Die Türkei und die regionalen Gegner, die in Libyen die gegnerischen Seiten unterstützt haben, haben in letzter Zeit ihre Beziehungen verbessert, so dass die Gefahr einer Rückkehr zum Krieg durch lokale Stellvertreter geringer geworden ist, sagen Analysten.

Fraktionen, Kandidaten und ausländische Mächte haben hinter den Kulissen darüber gesprochen, ob die Wahlen mit einer kurzen Verzögerung stattfinden können oder ob ein längerer Aufschub notwendig ist, um eine Einigung über die Rechtsgrundlage der Abstimmung zu erzielen.

In der Zwischenzeit ist auch der Status der Übergangsregierung, die im März im Rahmen desselben Friedensprozesses eingesetzt wurde, in Gefahr, da das Parlament im Osten der Insel ihr im September das Vertrauen entzogen hat.

DISPUTES

In der Erklärung des Wahlausschusses vom Mittwoch hieß es weiter, dass das Mandat der Regierung am Freitag auslaufen würde.
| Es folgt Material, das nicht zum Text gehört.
Source: Rummagene, which extracts columns of genes from supplementary tables. Genes are given as human symbols even where the study used another organism, and not in the table's order.

Genes (10): CARTPT, MC3R, BDNF, CX3CR1, GAPDH, MC4R, POMC, NPY, PMCH, IL6
Column: 41598_2022_Article_16944.nxml--Genes
Caption: against the internal housekeeping gene, glyceraldehyde-3-phosphate dehydrogenase (GAPDH). Primer sets are shown in Table **1**  Primers used for RT-PCRForwardGAPDHFractalkineCX3CR1NPYY1Y5AgRPPOMCMC3RMC4RBDNFTrkBOrexinMCHCARTTNF-αIL-1βIL-6

Paper: PMC9308795
Paper: PMC12279514
Gene lists read by software from the paper's tables and supplementary files (Rummagene). Names were converted to human gene symbols, whatever the organism studied; row order is not kept.

Column: Table_1.docx-0-Gene_name
Genes (7): ACTB CCL20 CXCL10 NFKB1 NFKBIA PTGS2 TNFAIP3

Column: Table_2.docx-0-Gene_name
Genes (52): ARAF ATF2 ATF4 CASP3 CDC25B CDC42 CHUK DDIT3 DUSP1 ECSIT ELK1 ELK4 FOS GADD45B HSPA6 HSPB1 IRAK1 IRAK4 JUN JUND MAP2K2 MAP2K4 MAP3K1 MAP3K11 MAP3K14 MAP3K2 MAP3K4 MAP3K5 MAP3K7 MAPK11 MAPK7 MAPK8 MAPKAPK3 MKNK2 MYC NF1 NFATC3 NLK NR4A1 PLA2G4A PRKACB RAC3 RASA1 RASA2 RASGRF2 RELA RPS6KA3 RPS6KA4 SRF TAB1 TAOK3 TRAF2

Column: Table_3.docx-0-Gene_name
Genes (61): ARRB2 ATF4 CASP3 CDC25B CHUK CRK DDIT3 DUSP1 DUSP4 ECSIT ELK1 ELK4 EREG FOS GADD45B GNG12 HRAS HSPA2 HSPA6 HSPB1 IL1R1 IRAK4 JUN JUND MAP2K2 MAP3K1 MAP3K11 MAP3K4 MAP3K5 MAP3K7 MAP4K2 MAP4K3 MAPK3 MAPK7 MAPK8 MAPKAPK3 MECOM MET MKNK2 MYC NF1 NFATC3 NFKB1 NFKB2 NR4A1 PLA2G4A PPP3CA PRKACB RAC3 RAPGEF2 RASA1 RASGRF2 RPS6KA3 SOS1 SRF STK4 TAOK1 TGFB2 TGFBR1 TNFRSF1A TRADD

Andere wichtige Fraktionen und politische Institutionen könnten jedoch an der Regierung festhalten, die auch von den Vereinten Nationen anerkannt ist.

Die Wahlen wurden ursprünglich im Rahmen eines von der UNO unterstützten Fahrplans angesetzt, der gleichzeitige Parlaments- und Präsidentschaftswahlen am 24. Dezember - dem libyschen Nationalfeiertag - vorsah.

Es gab jedoch keine Einigung über die verfassungsrechtliche Grundlage für die Wahl oder über die Regeln zwischen den zersplitterten politischen Institutionen.

Ein im September von Parlamentspräsident Aguila Saleh erlassenes Gesetz, das die Präsidentschafts- und Parlamentswahlen auf verschiedene Termine aufteilte, wurde von anderen führenden Fraktionen abgelehnt, bildete aber dennoch die Grundlage für den Vorstoß in Richtung Wahlen.

Da es kaum eine Einigung über die Regeln gab und auch nicht darüber, wer sie durchsetzen oder Streitigkeiten schlichten sollte, führte der Eintritt höchst umstrittener Kandidaten in das Rennen um die Präsidentschaft zum Zusammenbruch des Prozesses.

Der Leiter der Wahlkommission, Emad Sayeh, sagte in einer Erklärung, der Prozess sei in Schwierigkeiten geraten, weil die Regeln nicht geeignet seien, um Einsprüche und Streitigkeiten über die Wählbarkeit zu behandeln.

Die drei prominentesten Kandidaten, der Befehlshaber des Ostens, Khalifa Haftar, Saif al-Islam Gaddafi und der Interimspremierminister Abdulhamid al-Dbeibah, waren auch die drei, die sich am meisten zerstritten haben.

Haftar war nach seinem Angriff auf Tripolis 2019-20, bei dem Teile der Hauptstadt zerstört wurden, für viele im Westen Libyens inakzeptabel. Gaddafi wurde von einem Gericht in Tripolis wegen Kriegsverbrechen verurteilt und wird von vielen derjenigen verabscheut, die in der Revolte von 2011 gekämpft haben.

Dbeibah hatte bei seiner Ernennung zum Premierminister versprochen, nicht zu den Wahlen anzutreten, und seine fortgesetzte Arbeit als Premierminister im Vorfeld der Abstimmung veranlasste viele seiner Rivalen zu der Aussage, er habe einen unfairen Vorteil.